Leo la información de María Cedrón y veo la fotografía de Marcos Míguez acerca de este hombre francés que se llama André y que vive en una entrada con escaparates del local que paragógicamente se llamaba Dandy, y no puedo evitar pensar también en el hombre que cada noche cuando me recojo hacia casa lo encuentro tras el escaparate de un cajero de banco.

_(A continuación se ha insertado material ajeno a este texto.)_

AGORA 1.03 Parabacteroides goldsteinii dnLKV18: Folate metabolism
Organism: Parabacteroides goldsteinii dnLKV18
31 reactions and 31 genes.

1. 4-amino-4-deoxychorismate synthase, EC 2.6.1.85
   chorismate + L-glutamine -> 4-amino-4-deoxychorismate + L-glutamate(1-)  (cytosol)
   Genes: 1235789.3.peg.4543 or 1235789.3.peg.99

2. 4-aminobenzoate synthase, EC 4.1.3.38
   4-amino-4-deoxychorismate -> 4-Aminobenzoate + proton + pyruvate  (cytosol)
   Genes: 1235789.3.peg.4543 or 1235789.3.peg.99

3. dihydropteroate synthase
   2-Amino-4-hydroxy-6-hydroxymethyl-7,8-dihydropteridine + 4-Aminobenzoate -> Dihydropteroate + Water  (cytosol)
   Genes: g.31352.CDS.4446

4. dihydrofolate synthase, EC 6.3.2.12, 6.3.2.17
   ATP + Dihydropteroate + L-glutamate(1-) -> ADP + 7,8-Dihydrofolate + proton + hydrogenphosphate  (cytosol)
   Genes: 1235789.3.peg.1159

5. dihydrofolate reductase
   7,8-Dihydrofolate + Nicotinamide adenine dinucleotide phosphate <-> Folate + Nicotinamide adenine dinucleotide phosphate - reduced  (cytosol)
   Genes: g.31352.CDS.2677 or g.31352.CDS.1890 or g.31352.CDS.1066

6. Dihydrofolate Reductase, EC 1.5.1.3
   7,8-Dihydrofolate + proton + Nicotinamide adenine dinucleotide phosphate - reduced <-> Nicotinamide adenine dinucleotide phosphate + 5,6,7,8-Tetrahydrofolate  (cytosol)
   Genes: 1235789.3.peg.1439 or 1235789.3.peg.1768 or 1235789.3.peg.2885

7. Folylpolyglutamate Synthetase
   ATP + 4 L-glutamate(1-) + 5,6,7,8-Tetrahydrofolate -> pentaglutamyl folate (THF) + ADP + 3 Water + proton + hydrogenphosphate  (cytosol)
   Genes: 1235789.3.peg.1159

8. TetrahydrofolateL-glutamate gamma-ligase (ADP-forming), EC 6.3.2.17
   ATP + L-glutamate(1-) + 5,6,7,8-Tetrahydrofolate -> ADP + proton + hydrogenphosphate + Tetrahydrofolyl-[Glu](2)  (cytosol)
   Genes: g.31352.CDS.934 and g.31352.CDS.934

9. Formate-Tetrahydrofolate Ligase
   ATP + Formate + 5,6,7,8-Tetrahydrofolate -> 10-Formyltetrahydrofolate + ADP + hydrogenphosphate  (cytosol)
   Genes: g.31352.CDS.1416

10. Folylpolyglutamate Synthetase (10Fthf)
   10-Formyltetrahydrofolate + ATP + 4 L-glutamate(1-) -> 10-formyltetrahydrofolate-[Glu](5) + ADP + 3 Water + proton + hydrogenphosphate  (cytosol)
   Genes: g.31352.CDS.934 and g.31352.CDS.934

11. Methenyltetrahydrofolate Cyclohydrolase, EC 1.5.1.15, 3.5.4.9
   Water + 5,10-Methenyltetrahydrofolate <-> 10-Formyltetrahydrofolate + proton  (cytosol)
   Genes: g.31352.CDS.1416 or (g.31352.CDS.5075 and g.31352.CDS.5075)

12. Glutamate formiminotransferase (EC 2.1.2.5) @ Glutamate formyltransferase
   5-Formiminotetrahydrofolate + L-glutamate(1-) <-> N-Formimidoyl-L-glutamate + proton + 5,6,7,8-Tetrahydrofolate  (cytosol)
   Genes: g.31352.CDS.3189 or g.31352.CDS.34

13. Glycine Cleavage System, EC 1.4.4.2, 1.8.1.4, 2.1.2.10
   Glycine + Nicotinamide adenine dinucleotide + 5,6,7,8-Tetrahydrofolate -> carbon dioxide + 5,10-Methylenetetrahydrofolate + Nicotinamide adenine dinucleotide - reduced + Ammonium  (cytosol)
   Genes: g.31352.CDS.2946

14. methylenetetrahydrofolate reductase NADPH2
   5-Methyltetrahydrofolate + Nicotinamide adenine dinucleotide phosphate <-> 2 proton + 5,10-Methylenetetrahydrofolate + Nicotinamide adenine dinucleotide phosphate - reduced  (cytosol)
   Genes: g.31352.CDS.147

15. Methylenetetrahydrofolate Dehydrogenase (NADP), EC 1.5.1.5
   5,10-Methylenetetrahydrofolate + Nicotinamide adenine dinucleotide phosphate <-> 5,10-Methenyltetrahydrofolate + Nicotinamide adenine dinucleotide phosphate - reduced  (cytosol)
   Genes: g.31352.CDS.5075 and g.31352.CDS.5075

16. aminomethyltransferase
   5-formyltetrahydrofolate(2-) + proton <-> Water + 5,10-Methenyltetrahydrofolate  (cytosol)
   Genes: g.31352.CDS.2946

17. Formiminotetrahydrofolate Cyclodeaminase (Ec 4.3.1.4)
   5-Formiminotetrahydrofolate + 2 proton <-> 5,10-Methenyltetrahydrofolate + Ammonium  (cytosol)
   Genes: g.31352.CDS.2987

18. 5-Methyltetrahydrofolate:NAD+ Oxidoreductase / Ec:1.5.1.20
   5-Methyltetrahydrofolate + Nicotinamide adenine dinucleotide <-> 2 proton + 5,10-Methylenetetrahydrofolate + Nicotinamide adenine dinucleotide - reduced  (cytosol)
   Genes: g.31352.CDS.147

19. dihydropteroate synthase, EC 2.5.1.15
   4-Aminobenzoate + 6-hydroxymethyl-dihydropterin pyrophosphate -> Dihydropteroate + Diphosphate  (cytosol)
   Genes: 1235789.3.peg.4168

20. dihydropteroate synthase, EC 2.5.1.15
   2-Amino-4-hydroxy-6-hydroxymethyl-7,8-dihydropteridine diphosphate + 4-Aminobenzoate -> Dihydropteroate + Diphosphate  (cytosol)
   Genes: g.31352.CDS.4446

21. alkaline phosphatase (Dihydroneopterin), EC 3.1.3.1
   7,8-dihydroneopterin 3-triphosphate(4-) + 3 Water -> Dihydroneopterin + 2 proton + 3 hydrogenphosphate  (cytosol)
   Genes: g.31352.CDS.1348 or g.31352.CDS.2804

22. dihydroneopterin aldolase
   Dihydroneopterin -> 2-Amino-4-hydroxy-6-hydroxymethyl-7,8-dihydropteridine + glycolaldehyde  (cytosol)
   Genes: g.31352.CDS.5045

23. 2-amino-4-hydroxy-6-hydroxymethyldihydropteridine diphosphokinase
   2-Amino-4-hydroxy-6-hydroxymethyl-7,8-dihydropteridine + ATP -> 2-Amino-4-hydroxy-6-hydroxymethyl-7,8-dihydropteridine diphosphate + AMP + proton  (cytosol)
   Genes: g.31352.CDS.770 or g.31352.CDS.5215

24. dihydroneopterin aldolase
   Dihydroneopterin -> 6-hydroxymethyl dihydropterin + glycolaldehyde  (cytosol)
   Genes: 1235789.3.peg.5156

25. 6-hydroxymethyl-dihydropterin pyrophosphokinase, EC 2.7.6.3
   6-hydroxymethyl dihydropterin + ATP -> 6-hydroxymethyl-dihydropterin pyrophosphate + AMP + proton  (cytosol)
   Genes: 1235789.3.peg.18 or 1235789.3.peg.5603

26. Meso-diaminopimelate D-dehydrogenase
   meso-2,6-Diaminoheptanedioate + Water + Nicotinamide adenine dinucleotide phosphate <-> proton + L-2-Amino-6-oxopimelate + Nicotinamide adenine dinucleotide phosphate - reduced + Ammonium  (cytosol)
   Genes: g.31352.CDS.3238

27. 5-Formethyltetrahydrofolate Cyclo-Ligase, EC 6.3.3.2
   5-formyltetrahydrofolate(2-) + ATP -> ADP + 5,10-Methenyltetrahydrofolate + hydrogenphosphate  (cytosol)
   Genes: g.31352.CDS.4964

28. GTP 7, 8-8, 9-Dihydrolase, EC 3.5.4.16
   GTP + Water -> Formamidopyrimidine nucleoside triphosphate  (cytosol)
   Genes: g.31352.CDS.4148 or g.31352.CDS.1175

29. Formamidopyrimidine Nucleoside Triphosphate 7, 8-8, 9-Dihydrolase, EC 3.5.4.16
   Formamidopyrimidine nucleoside triphosphate + Water -> 2,5-Diaminopyrimidine nucleoside triphosphate + Formate + proton  (cytosol)
   Genes: g.31352.CDS.4148 or g.31352.CDS.1175

30. GTP 7, 8-8, 9-Dihydrolase, EC 3.5.4.16
   2,5-Diaminopyrimidine nucleoside triphosphate -> 2,5-Diamino-6-(5-triphosphoryl-3,4-trihydroxy-2-oxopentyl)- amino-4-oxopyrimidine  (cytosol)
   Genes: g.31352.CDS.1175 or g.31352.CDS.4148

31. 2-Amino-4-Hydroxy-6- (Erythro-1, 2, 3-Trihydroxypropyl) Dihydropteridine Triphosphate 7, 8-8, 9-Dihydrolase, EC 3.5.4.16
   7,8-dihydroneopterin 3-triphosphate(4-) + Water -> 2,5-Diamino-6-(5-triphosphoryl-3,4-trihydroxy-2-oxopentyl)- amino-4-oxopyrimidine  (cytosol)
   Genes: g.31352.CDS.4148 or g.31352.CDS.1175

Genes: 1235789.3.peg.4543, 1235789.3.peg.99, g.31352.CDS.1348, g.31352.CDS.2804, g.31352.CDS.3238, g.31352.CDS.2677, g.31352.CDS.1890, g.31352.CDS.1066, 1235789.3.peg.1439, 1235789.3.peg.1768, 1235789.3.peg.2885, 1235789.3.peg.1159, g.31352.CDS.5045, 1235789.3.peg.5156, g.31352.CDS.4446, 1235789.3.peg.4168, g.31352.CDS.2946, g.31352.CDS.2987, g.31352.CDS.934, g.31352.CDS.4964, g.31352.CDS.1416, g.31352.CDS.3189, g.31352.CDS.34, g.31352.CDS.770, g.31352.CDS.5215, 1235789.3.peg.18, 1235789.3.peg.5603, g.31352.CDS.147, g.31352.CDS.5075, g.31352.CDS.4148, g.31352.CDS.1175
127. enoyl-[acyl-carrier-protein] reductase (NADH) (n-C18:0), EC 1.3.1.9
   proton + Nicotinamide adenine dinucleotide - reduced + trans-octadec-2-enoyl-[acyl-carrier protein] => Nicotinamide adenine dinucleotide + Octadecanoyl-ACP (n-C18:0ACP)  (cytosol)
   Genes: TW10598_RS09415

Genes: TW10598_RS08155, TW10598_RS26030, TW10598_RS08165, TW10598_RS08145, TW10598_RS15170, TW10598_RS09415, TW10598_RS15255, TW10598_RS24020, TW10598_RS26020, TW10598_RS12000

Subsystem: Fatty acid synthesis
- Skin_atp + Skin_coa + Skin_adrn => Skin_amp + Skin_ppi + Skin_adrncoa in the cytosol. Skin_FACOAL224, encoded by ACSL1.
- Skin_atp + Skin_coa + Skin_dcsptn1 => Skin_amp + Skin_ppi + Skin_dcsptn1coa in the cytosol. Skin_FACOAL2251, encoded by ACSL1.
- Skin_atp + Skin_coa + Skin_tettet6 => Skin_amp + Skin_ppi + Skin_tettet6coa in the cytosol. Skin_FACOAL244_1, encoded by ACSL1.
- Skin_atp + Skin_coa + Skin_tetpent6 => Skin_amp + Skin_ppi + Skin_tetpent6coa in the cytosol. Skin_FACOAL245_1, encoded by ACSL1.
- Skin_atp + Skin_coa + Skin_tetpent3 => Skin_amp + Skin_ppi + Skin_tetpent3coa in the cytosol. Skin_FACOAL245_2, encoded by ACSL1.
- Skin_o2 + Skin_h + Skin_nadh + Skin_tetpent3coa => 2 Skin_h2o + Skin_nad + Skin_tethex3coa in the cytosol. Skin_DESAT24_1, encoded by FADS2.
- Skin_h2o + Skin_biocyt => Skin_lys_L + Skin_btn in the cytosol. Skin_BTND1, encoded by BTD.
- 20.6508 Skin_h2o [cytosol] + 20.7045 Skin_atp [cytosol] + 0.385872 Skin_glu_L [cytosol] + 0.352607 Skin_asp_L [cytosol] + 0.036117 Skin_gtp [cytosol] + 0.505626 Skin_ala_L [cytosol] + 0.279425 Skin_asn_L [cytosol] + 0.046571 Skin_cys_L [cytosol] + 0.325996 Skin_gln_L [cytosol] + 0.538891 Skin_gly [cytosol] + 0.392525 Skin_ser_L [cytosol] + 0.31269 Skin_thr_L [cytosol] + 0.592114 Skin_lys_L [cytosol] + 0.35926 Skin_arg_L [cytosol] + 0.153018 Skin_met_L [cytosol] + 0.023315 Skin_pail_hs [cytosol] + 0.039036 Skin_ctp [cytosol] + 0.154463 Skin_pchol_hs [cytosol] + 0.055374 Skin_pe_hs [cytosol] + 0.020401 Skin_chsterol [cytosol] + 0.002914 Skin_pglyc_hs [cytosol] + 0.011658 Skin_clpn_hs [cytosol] + 0.009898 Skin_dgtp [nucleus] + 0.009442 Skin_dctp [nucleus] + 0.013183 Skin_datp [nucleus] + 0.053446 Skin_utp [cytosol] + 0.013091 Skin_dttp [nucleus] + 0.275194 Skin_g6p [cytosol] + 0.126406 Skin_his_L [cytosol] + 0.159671 Skin_tyr_L [cytosol] + 0.286078 Skin_ile_L [cytosol] + 0.545544 Skin_leu_L [cytosol] + 0.013306 Skin_trp_L [cytosol] + 0.259466 Skin_phe_L [cytosol] + 0.412484 Skin_pro_L [cytosol] + 0.005829 Skin_ps_hs [cytosol] + 0.017486 Skin_sphmyln_hs [cytosol] + 0.352607 Skin_val_L [cytosol] => 20.6508 Skin_h [cytosol] + 20.6508 Skin_adp [cytosol] + 20.6508 Skin_pi [cytosol]. Skin_biomass_reaction, no gene assigned.
- Skin_o2 + Skin_h + Skin_nadh + Skin_lnlncacoa => 2 Skin_h2o + Skin_nad + Skin_strdnccoa in the cytosol. Skin_DESAT18_10, encoded by FADS2.
- Skin_h2o + Skin_56dura => Skin_h + Skin_cala in the cytosol. Skin_DHPM1, encoded by DPYS or DPYSL3 or DPYSL2.
- Skin_o2 + Skin_h + Skin_nadh + Skin_stcoa => 2 Skin_h2o + Skin_nad + Skin_odecoa in the cytosol. Skin_DESAT18_3, encoded by SCD.
- Skin_h2o + Skin_f26bp => Skin_pi + Skin_f6p in the cytosol. Skin_FBP26, encoded by FBP1 or PFKFB4 or PFKFB1 or PFKFB3 or PFKFB2 or FBP2.
- Skin_atp + Skin_f6p => Skin_h + Skin_adp + Skin_f26bp in the cytosol. Skin_PFK26, encoded by PFKFB4 or PFKFB1 or PFKFB3 or PFKFB2.
- Skin_o2 + Skin_h + Skin_nadh + Skin_stcoa => 2 Skin_h2o + Skin_nad + Skin_octd11ecoa in the cytosol. Skin_DESAT18_4, encoded by SCD.
- Skin_h2o + Skin_Lfmkynr => Skin_h + Skin_for + Skin_Lkynr in the cytosol. Skin_FKYNH, encoded by AFMID.
- Skin_akg + Skin_Lkynr => Skin_glu_L + Skin_4aphdob in the cytosol. Skin_KYNAKGAT, encoded by AADAT or KYAT1 or AADAT.
- Skin_4aphdob => Skin_h2o + Skin_kynate in the cytosol. Skin_KYNATESYN, no gene assigned.
- Skin_h2o + Skin_4fumacac => Skin_h + Skin_acac + Skin_fum in the cytosol. Skin_FUMAC, encoded by FAH.
- Skin_h2o + Skin_fum <=> Skin_mal_L in the cytosol. Skin_FUM, encoded by FAH.
- Skin_nadp + Skin_mal_L => Skin_pyr + Skin_nadph + Skin_co2 in the cytosol. Skin_ME2, encoded by ME1.
- Skin_nadph + Skin_dhdascb => Skin_nadp + Skin_ascb_L in the cytosol. Skin_DASCBR, encoded by GLRX or GLRX2 or GLRX2.
- Skin_o2 + Skin_h + Skin_dopa + Skin_ascb_L => Skin_h2o + Skin_nrpphr + Skin_dhdascb in the cytosol. Skin_DOPABMO, encoded by MOXD1 or DBH.
- Skin_h2o + Skin_gluside_hs => Skin_glc_D + Skin_crm_hs in the cytosol. Skin_GBA, encoded by GBA1 or GBA1 or GBA1 or GBA1 or GBA1.
- Skin_pchol_hs + Skin_crm_hs => Skin_dag_hs + Skin_sphmyln181201_hs in the cytosol. Skin_SMS8, encoded by SGMS1 or SGMS2.
- Skin_crm_hs + Skin_udpg => Skin_h + Skin_udp + Skin_gluside_hs in the cytosol. Skin_HMR_0761, encoded by UGCG.
- Skin_o2 + Skin_h + Skin_nadh + Skin_stcoa => 2 Skin_h2o + Skin_nad + Skin_od2coa in the cytosol. Skin_DESAT18_5, encoded by SCD.
- Skin_h2o + Skin_dxtrn => Skin_glc_D + Skin_glygn3 in the cytosol. Skin_GLDBRAN, encoded by AGL or AGL or AGL or AGL or AGL or AGL.
- Skin_itp + Skin_glc_D => Skin_h + Skin_idp + Skin_g6p in the cytosol. Skin_r0354, encoded by GCK or HK1 or HK2 or HK3.
- Skin_g6p => Skin_mi1p_D in the cytosol. Skin_MI1PS, encoded by ISYNA1.
- Skin_h2o + Skin_mi1p_D => Skin_pi + Skin_inost in the cytosol. Skin_MI1PP, encoded by IMPA1 or IMPA2 or MTMR1 or MTMR2.
- Skin_h2o + Skin_pail_hs <=> Skin_h + Skin_pa_hs + Skin_inost in the cytosol. Skin_RE3273C, encoded by PLD2.
- Skin_o2 + Skin_h + Skin_nadh + Skin_odecoa => 2 Skin_h2o + Skin_nad + Skin_lneldccoa in the cytosol. Skin_DESAT18_6, encoded by FADS2.
- 7 Skin_h2o + Skin_glygn3 => 7 Skin_glc_D + Skin_Tyr_ggn in the cytosol. Skin_GLPASE2, encoded by PYGB or PYGL or PYGM.
- Skin_Tyr_ggn + 8 Skin_udpg => 8 Skin_h + 8 Skin_udp + Skin_ggn in the cytosol. Skin_GGNG, encoded by (GYG2 and GYS2) or (GYS2 and GYG1) or (GYS1 and GYG1) or (GYG2 and GYS1).
- 3 Skin_udpg + Skin_ggn => 3 Skin_h + 3 Skin_udp + Skin_glygn1 in the cytosol. Skin_GLGNS1, encoded by (GYG2 and GYS1) or (GYS2 and GYG1) or (GYS1 and GYG1) or (GYG2 and GYS2).
- Skin_glygn1 => Skin_glygn2 in the cytosol. Skin_GLBRAN, encoded by GBE1.
- 3 Skin_pi + Skin_glygn2 => 3 Skin_g1p + Skin_dxtrn in the cytosol. Skin_GLPASE1, encoded by PYGB or PYGM or PYGL.
- Skin_g1p <=> Skin_g6p in the cytosol. Skin_PGMT, encoded by PGM1 or PGM2.
- 3 Skin_nadp + 3 Skin_g6p => 3 Skin_h + 3 Skin_nadph + 3 Skin_6pgl in the cytosol. Skin_G6PDH2c, encoded by G6PD.
- 3 Skin_h2o + 3 Skin_6pgl => 3 Skin_h + 3 Skin_6pgc in the cytosol. Skin_PGLc, encoded by PGLS.
- 3 Skin_nadp + 3 Skin_6pgc => 3 Skin_nadph + 3 Skin_co2 + 3 Skin_ru5p_D in the cytosol. Skin_GNDc, encoded by PGD.
- Skin_nadp + Skin_56dura <=> Skin_h + Skin_nadph + Skin_ura in the cytosol. Skin_DURAD, encoded by DPYD.
- Skin_o2 + Skin_h + Skin_nadh + Skin_octd11ecoa => 2 Skin_h2o + Skin_nad + Skin_lneldccoa in the cytosol. Skin_DESAT18_7, encoded by FADS2.
- Skin_h2o + Skin_hLkynr => Skin_3hanthrn + Skin_ala_L in the cytosol. Skin_HKYNH, encoded by KYNU.
- Skin_o2 + Skin_3hanthrn => Skin_h + Skin_cmusa in the cytosol. Skin_3HAO, encoded by HAAO.
- Skin_cmusa => Skin_h2o + Skin_h + Skin_quln in the cytosol. Skin_QUILSYN, no gene assigned.
- Skin_h2o + Skin_pyam5p => Skin_pi + Skin_pydam in the cytosol. Skin_HYPOE, encoded by PDXP.
- Skin_pi + Skin_uri <=> Skin_ura + Skin_r1p in the cytosol. Skin_PYNP2r, encoded by UPP1 or UPP2 or UPP1.
- Skin_pi + Skin_rnam <=> Skin_h + Skin_ncam + Skin_r1p in the cytosol. Skin_PNP, encoded by PNP.
- Skin_o2 + Skin_h + Skin_nadh + Skin_od2coa => 2 Skin_h2o + Skin_nad + Skin_lneldccoa in the cytosol. Skin_DESAT18_8, encoded by FADS2.
- Skin_h2o + Skin_mag_hs => Skin_h + Skin_Rtotal2 + Skin_glyc in the cytosol. Skin_LPS3, encoded by MGLL or MGLL.
- Skin_nadp + Skin_glyc => Skin_h + Skin_nadph + Skin_glyald in the cytosol. Skin_r0245, encoded by AKR1B1 or AKR1A1.
- Skin_h2o + Skin_nad + Skin_glyald <=> 2 Skin_h + Skin_nadh + Skin_glyc_R in the cytosol. Skin_r0392, encoded by ALDH3A2 or ALDH2 or ALDH1B1 or ALDH9A1 or ALDH7A1.
- Skin_atp + Skin_glyc_R => Skin_h + Skin_adp + Skin_3pg in the cytosol. Skin_r0339, encoded by GLYCTK.
- Skin_2pg <=> Skin_3pg in the cytosol. Skin_PGM, encoded by BPGM or PGAM1 or PGAM2 or PGAM2 or BPGM.
- Skin_o2 + Skin_h + Skin_nadh + Skin_lnlccoa => 2 Skin_h2o + Skin_nad + Skin_lnlncgcoa in the cytosol. Skin_DESAT18_9, encoded by FADS2 or FADS1.
- Skin_h2o + Skin_leuktrA4 => Skin_leuktrB4 in the cytosol. Skin_LTA4H, encoded by LTA4H.
- Skin_h2o + Skin_nad + Skin_3mldz => 2 Skin_h + Skin_nadh + Skin_3mlda in the cytosol. Skin_MACOXO, encoded by ALDH3A1 or ALDH3B1 or MAOB or ALDH3B2 or ALDH1A3.
- Skin_o2 + Skin_h + Skin_nadh + Skin_dlnlcgcoa => 2 Skin_h2o + Skin_nad + Skin_arachdcoa in the cytosol. Skin_DESAT20_1, encoded by FADS1.
- Skin_h + Skin_arachdcoa + Skin_malcoa => Skin_co2 + Skin_coa + Skin_CE4833 in the cytosol. Skin_RE3151C, encoded by ELOVL4 or ELOVL6 or ELOVL5 or ELOVL2.
- Skin_h + Skin_nadph + Skin_CE4833 <=> Skin_nadp + Skin_CE4831 in the cytosol. Skin_RE3152C, no gene assigned.
- Skin_CE4831 <=> Skin_h2o + Skin_CE4835 in the cytosol. Skin_RE3153C, no gene assigned.
- Skin_h + Skin_nadph + Skin_CE4835 => Skin_nadp + Skin_adrncoa in the cytosol. Skin_HMR_2391, no gene assigned.
- Skin_h + Skin_nadph + Skin_estrone <=> Skin_nadp + Skin_estradiol in the cytosol. Skin_HSD17B1, encoded by HSD17B1 or HSD17B8.
- Skin_nadp + Skin_icit => Skin_nadph + Skin_akg + Skin_co2 in the cytosol. Skin_ICDHy, encoded by IDH1.
- Skin_akg + Skin_asp_L <=> Skin_glu_L + Skin_oaa in the cytosol. Skin_ASPTA, encoded by GOT2.
- 6 Skin_atp + 6 Skin_glu_L + Skin_thf => 6 Skin_h + 6 Skin_adp + 6 Skin_pi + Skin_7thf in the cytosol. Skin_r1382, encoded by FPGS.
- 6 Skin_h2o + Skin_7thf => 6 Skin_glu_L + Skin_thf in the cytosol. Skin_r1383, encoded by GGH.
- 20.6508 Skin_h2o [cytosol] + 20.7045 Skin_atp [cytosol] + 0.38587 Skin_glu_L [cytosol] + 0.35261 Skin_asp_L [cytosol] + 0.036117 Skin_gtp [cytosol] + 0.50563 Skin_ala_L [cytosol] + 0.27942 Skin_asn_L [cytosol] + 0.046571 Skin_cys_L [cytosol] + 0.326 Skin_gln_L [cytosol] + 0.53889 Skin_gly [cytosol] + 0.39253 Skin_ser_L [cytosol] + 0.31269 Skin_thr_L [cytosol] + 0.59211 Skin_lys_L [cytosol] + 0.35926 Skin_arg_L [cytosol] + 0.15302 Skin_met_L [cytosol] + 0.023315 Skin_pail_hs [cytosol] + 0.039036 Skin_ctp [cytosol] + 0.15446 Skin_pchol_hs [cytosol] + 0.055374 Skin_pe_hs [cytosol] + 0.020401 Skin_chsterol [cytosol] + 0.002914 Skin_pglyc_hs [cytosol] + 0.011658 Skin_clpn_hs [cytosol] + 0.053446 Skin_utp [cytosol] + 0.27519 Skin_g6p [cytosol] + 0.12641 Skin_his_L [cytosol] + 0.15967 Skin_tyr_L [cytosol] + 0.28608 Skin_ile_L [cytosol] + 0.54554 Skin_leu_L [cytosol] + 0.013306 Skin_trp_L [cytosol] + 0.25947 Skin_phe_L [cytosol] + 0.41248 Skin_pro_L [cytosol] + 0.005829 Skin_ps_hs [cytosol] + 0.017486 Skin_sphmyln_hs [cytosol] + 0.35261 Skin_val_L [cytosol] => 20.6508 Skin_h [cytosol] + 20.6508 Skin_adp [cytosol] + 20.6508 Skin_pi [cytosol] + Skin_lipid_membrane [cytosol] + Skin_proteome [cytosol] + Skin_transcriptome [cytosol] + Skin_biomass_maintenance_dummy_objective. Skin_biomass_maintenance, no gene assigned.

No importa si hace frío o hiela, el está ahí siempre, con un móvil pegado a la oreja como si su adicción a la botella que lo acompaña siempre le pusiera al habla con alguien al otro lado de sus ondas imaginarias.
El anónimo, o André, que engrosan la nómina estimada en 133 por cada 100.000 habitantes que no tienen techo según Cáritas, son la evidencia de que esta sociedad del siglo XXI falla por algún lado, si bien es verdad que alguno de ellos puede ser homónimo de Diógenes El Cínico, aunque si nos atenemos a lo que expresa el francés: «Solo quiero un lugar que esté cerca de aquí, de la Cocina Económica (una institución que ofrece comedor y diversos servicios para que las personas de escasos recursos puedan ir tirando). Voy allí a ducharme y a comer. No puedo caminar mucho», dice. Y añade a su llamamiento una demanda más. En caso de que no sea un bajo, «ha de tener ascensor porque no puedo subir una escalera».
Estremece saber que André trabajó en Francia como informático, pues a poco que reflexionemos un poco sobre la incertidumbre de la vida hace empatizar con este hombre que ha perdido su trabajo y todo lo material que se puede ‘no apreciar’ en la fotografía pero no su dignidad. Entonces quizás nos daríamos cuenta que hay mucha tarea social que resolver.